In a business update released on Monday, Donaco said it has “now formally notified the Thai vendor that the Star Paradise gaming room cannot operate without Donaco’s consent.
“Otherwise, Donaco considers that this would be a breach of the non-compete provisions that were agreed by the Thai vendor at the time of the purchase of Star Vegas. The non-compete provisions are not limited in time and prevent the Thai vendor from being involved in any other casino or gaming business in the Poipet area,” the company said.
“Currently the gaming room at Star Paradise continues to operate. Accordingly, Donaco has issued a cease and desist letter and will not hesitate to commence legal proceedings to enforce its rights under the non-compete provisions, should this become necessary.”
Meanwhile, Donaco said its new junket facilities will begin operations in October, including 12 online gaming tables to be operated by third party junkets.

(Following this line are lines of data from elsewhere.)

# exopeptidase activity (GO:0008238)

Organism: Homo sapiens
Source: miEAA, GO Annotations indirect mature

microRNAs (27):
hsa-miR-1-3p, hsa-miR-1275, hsa-miR-24-3p, hsa-miR-26b-5p, hsa-miR-328-5p, hsa-miR-335-5p, hsa-miR-423-5p, hsa-miR-4259, hsa-miR-4447, hsa-miR-4472, hsa-miR-4651, hsa-miR-4665-5p, hsa-miR-484, hsa-miR-548as-3p, hsa-miR-608, hsa-miR-6751-5p, hsa-miR-6752-5p, hsa-miR-6756-5p, hsa-miR-6766-5p, hsa-miR-6795-5p, hsa-miR-6803-5p, hsa-miR-6840-3p, hsa-miR-6842-5p, hsa-miR-6885-5p, hsa-miR-6887-5p,
hsa-miR-7109-5p, hsa-miR-7110-5p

“This will represent the first time that the online gaming license at Star Vegas has been used,” it said.
“Both the new entertainment facilities and the online gaming area are expected to commence operations within the next month. This will enable Donaco and Vivo Tower to accelerate the marketing of the property to international junkets.”
In a separate filing to the Australian Securities Exchange, Donaco announced that Managing Director Joey Lim has sold 37.5 million shares in the company for an aggregate consideration of AU$15 million for “private and family reasons.”
Explaining the sale, Mr Lim said, “I firmly believe that Donaco’s shares are undervalued at current prices, but due to the timing of these circumstances, there was no alternative but to sell shares at this time. I continue to have a very positive view on the prospects for the company and my family and I continue to own more than 230 million shares, representing more than 27% of the stock. No further sales by the family are foreseeable at this time.
“There was strong demand for the shares from both international and domestic institutions. I believe that the increased liquidity in the company’s stock will be beneficial for investors and for the company.”